Но вдовствующая императрица не хотела об этом слышать.
Не сейчас. И, возможно, никогда.
…
У неё есть шесть внуков и одиннадцать внучек. А если добавить сюда детей ванов, то, возможно, её бабушкой будут называть около пятидесяти человек. Многие из них умны, ласковы и умеют держать язык за зубами и опускать глаза.

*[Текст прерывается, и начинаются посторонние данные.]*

Gene list: Genetics Lipoma Hmgic Lhfp GSE121887 1
Species: Mus musculus
Database: Enrichr library RNAseq Automatic GEO Signatures Mouse
Study: GSE121887
Set type: genes differentially expressed between conditions of a GEO RNA-seq study

Up-regulated or higher (250):
0610030E20Rik, 2700099C18Rik, Aanat, Abca9, Acadl, Acot1, Adnp, Afap1l1, Aff2, Akt2-ps, Aldh9a1, Amh, Amigo2, Angptl4, Anp32b, Anp32e, Apbb1ip, Apobr, Atp11b, Atp4a, B3gnt2, Bhlha15, Bicra, Btla, Btnl2,
C1qbp, C6, Ca15, Cacna2d3, Card6, Ccdc120, Ccdc15, Ccdc97, Ccl19-ps4, Ccnb1-ps, Ccnk, Cd1d1, Cd47, Cd55, Cd83, Cd96, Cdk19, Cenpq, Cnot6, Col6a5, Crtam, Csprs, Cstf2, Ctcf, Cwc22rt3,
Cwf19l1, Cysltr2, Cr2, Dennd4a, Dhrs9, Dhx9, Dnah14, Drosha, Eif1, Eif4ebp2, Enpp4, Ercc8, Erh, Exoc3l, Exog, Exosc8, Fam78b, Fancl, Fbl, Fbxo43, Fhip2b, Frg1, Fus, Fv1, Gabpb1,
Gar1, Gas7, Gm10052, Gm10146, Gm10241, Gm10762, Gm12895, Gm12896, Gm14300, Gm15368, Gm15387, Gm15427, Gm15452, Gm15542, Gm16223, Gm21370, Gm29394, Gm31663, GM42742, Gm45186, Gm45234, Gm4617, Gm5898, Gm5901, Gm5940,
Gm6741, Gm6863, Gm7694, Gm9260, Gm9761, Gm9775, Gm9800, Gpr35, Gucy1b1, H2ac23, Haus1, Hdac1, Hdac1-ps, Hnrnpa1, Hnrnpa2b1, Hnrnpa3, Hnrnpab, Hnrnpd, Hnrnpul2, Hopx, I0C0044D17Rik, Ier2, Il27, Il2rg, Il4i1,
Il7r, Ipp, Irf2, Jaml, Khdrbs1, Kif2a, Klhdc3, Kpna2rt, Lcat, Lep, Lipc, Lrrc47, Lsm14a, Luc7l2, Ly6g6d, Lyar, Mbd6, Mcm9, Metap2, Mfsd6l, Mgl2, Mpzl1, Mtfr2, Mxi1, Mybbp1a,
Myh10, Myo15b, Nmi, Myzap, Naa35, Ncald, Ncoa7, Nicol1, Nob1, Myc, Nolc1, Nop56, Nup160, Nup43, Nup93, Nyx, Osm, Pabpc1, Pam16l, Pcbp2, Pde1c, Pds5b, Pdzk1, Pik3cb, Plek,
Plin1, Pogz, Polr2a, Pom121, Ppat, Ppm1b, Ppp1r10, Ppp2r1b, Prelid2, Prkcg, Prokr1, Prpf3, Prps1, Pstpip2, Ptger3, R3hdm1, Rad21, Ramp1, Rapgefl1, Rchy1, Rfx3, Ripor1, Rnf38, Rnf5, RP23-402O17.1,
Rpl21, Rpl26, Rpl27, Rpl38-ps2, Rps16-ps2, Rps27a-ps3, Ruvbl1, Sack1f, Safb, Samsn1, Sarnp, Sec22c, Setd1b, Sfpq, Slamf8, Slc36a2, Slc6a19, Snrpd3, Spen, Srcap, Srrm1, Stambp, Susd2, Susd5, Synj1,
Syt9, Taf15, Tceanc, Tdg, Tenm4, Tfrc, Timp4, Tincr, Tlr9, Tmem156, Tmem265, Tomm6, Trim59, Tshr, Ttll1, Ube2k, Uchl5, Usp1, Vcam1, Zbtb34, Zc3h12d, Zfp366, Zfp407, Zfp94, Sp2

Down-regulated or lower (248):
2010315B03Rik, 5730455P16Rik, A4galt, Abhd14b, Agpat1, Akap6, Aldh3a1, Amot, Amt, Ank2, Ank3, Ankrd1, Ankrd39, Ankrd42, Anxa11, Anxa8, Ap5s1, Arfgef3, Arhgap44, Armh4, Asb10, Asphd2, Atxn1, Auts2, B3gnt9,
B4galt2, B630019K06Rik, Baiap2l1, BC024978, Bnip3, Borcs7, Brsk1, Ca5b, CAAA01180111.1, Cacna1c, Cacng7, Cadps2, Carnmt1, Castor2, Cavin4, Ccdc126, Ccdc136, Cdc14b, Cdk15, Cdon, Cercam, Chpt1, Chrd, Chrnb1, Col16a1,
Col19a1, Col3a1, Col4a5, Cops7b, Creb3l3, Cryab, Csrnp2, Cst6, Cx3cl1, Cyp2u1, D630003M21Rik, Daglb, Dbndd2, Defb42, Dhcr24, Dhdh, Dner, Dusp19, Dusp9, Duxbl1, Ebf2, Efna2, Efna4, Eln, Entpd7,
Epha4, Etv4, Evc, Fam81a, Ferry3, Fgf1, Fgf9, Fhl3, Flnc, Fmod, Fndc5, Fyco1, Galnt17, Galnt18, Gfod2, Glb1l, Gm10254, Gm12397, Gm12715, Gm14324, Gm15446, Gm18537, Gm20521, GM20721, GM21967,
Gm42715, Greb1, Gvin1, Hdx, Hnrnpll, Homer2, Hoxc8, Hoxd4, Hrh1, Hspb1, Hspb7, Hspb8, Htra3, Hykk, Ifi211, Il11, Ildr2, Iqcb1, Itgb6, Itpr1, Itpripl1, Jph2, Kcnn1, Kif5a, Kif7,
Klhl26, Klhl31, Ksr2, Lca5l, Ldlr, Lgr6, Lmcd1, Lmod2, Lpin3, Lrrc15, Lrrc17, Lrtm1, Lsm12, Ly6a, Lynx1, Lyzl4, Map3k12, Mapt, Mettl3, Mn1, mt-Nd2, Mturn, Musk, Mustn1, Myrf,
Ncam1, Ncmap, Neu1, Neurl1a, Neurl2, Nexn, Nol3, Nphp4, Nptxr, Npy, Nr6a1, Nudt12, Onecut2, Osr1, Pacsin3, Pcdh17, Pcdhac2, Pcdhgb2, Pcdhgc5, Pgbd5, Pla1a, Plac9, Plag1, Plat, Pomgnt2,
Pomt2, Pon3, Pou2af3, Pou3f3, Prelp, Prickle2, Prmt5, Prr15, Prrx2, Psme2b, Ptchd1, Ptges3l, Pygo1, Radil, Rapgef1, Rarres1, Rbak, Rtp4, Samd5, Scn1b, Scn2a, Sel1l3, Sema3c, Sertad4, Sh3rf3,
Shank1, Shisa4, Shisal1, Six1, Six4, Slc27a1, Slc60a2b, Slc6a7, Sox9, Speg, Ssc5d, Syndig1l, Synm, Tafa5, Tbx3, Tecpr1, Thbs3, Thg1l, Tmem117, Tmem170, Tmem254, Tmem41a, Tnfrsf12a, Tpm1, Tpm2,
Trim2, Tsku, Ttc9, Ttll7, Ttyh2, Ugt1a6b, Unc13c, Upp2, Usp2, Uvssa, Vwa5b2, Wnt4, Yod1, Zbtb20, Zbtb47, Zc3h6, Zdhhc1, Zfp444, Zfp827, Zfp874a, Zfp937, Zfp959, Zmym6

Гу Цзюань не был похож на них. Он был молчалив и упрям, никогда не льстил и не искал расположения. С самого рождения над ним витало дурное пророчество: белая дуга, пронзившая солнце в день его рождения.
Белая радуга, пересекающая солнце, — это символ несчастий, смены власти и беды. Неудивительно, что императрица не хочет помогать ему. Это… в порядке вещей.
Но я хочу помочь ему. Когда я умирала в той жизни, я поклялась: «Если будет следующая, я отплачу вам». И сейчас, в храме, перед ликом бодхисаттвы, я не хочу быть лгуньей.
…
За окном сгущались сумерки, и снег падал всё гуще. Он падал безмолвно, но ветер выл, словно в стенах храма пробудился зверь. Ставни дрожали, и в щелях свистел ветер.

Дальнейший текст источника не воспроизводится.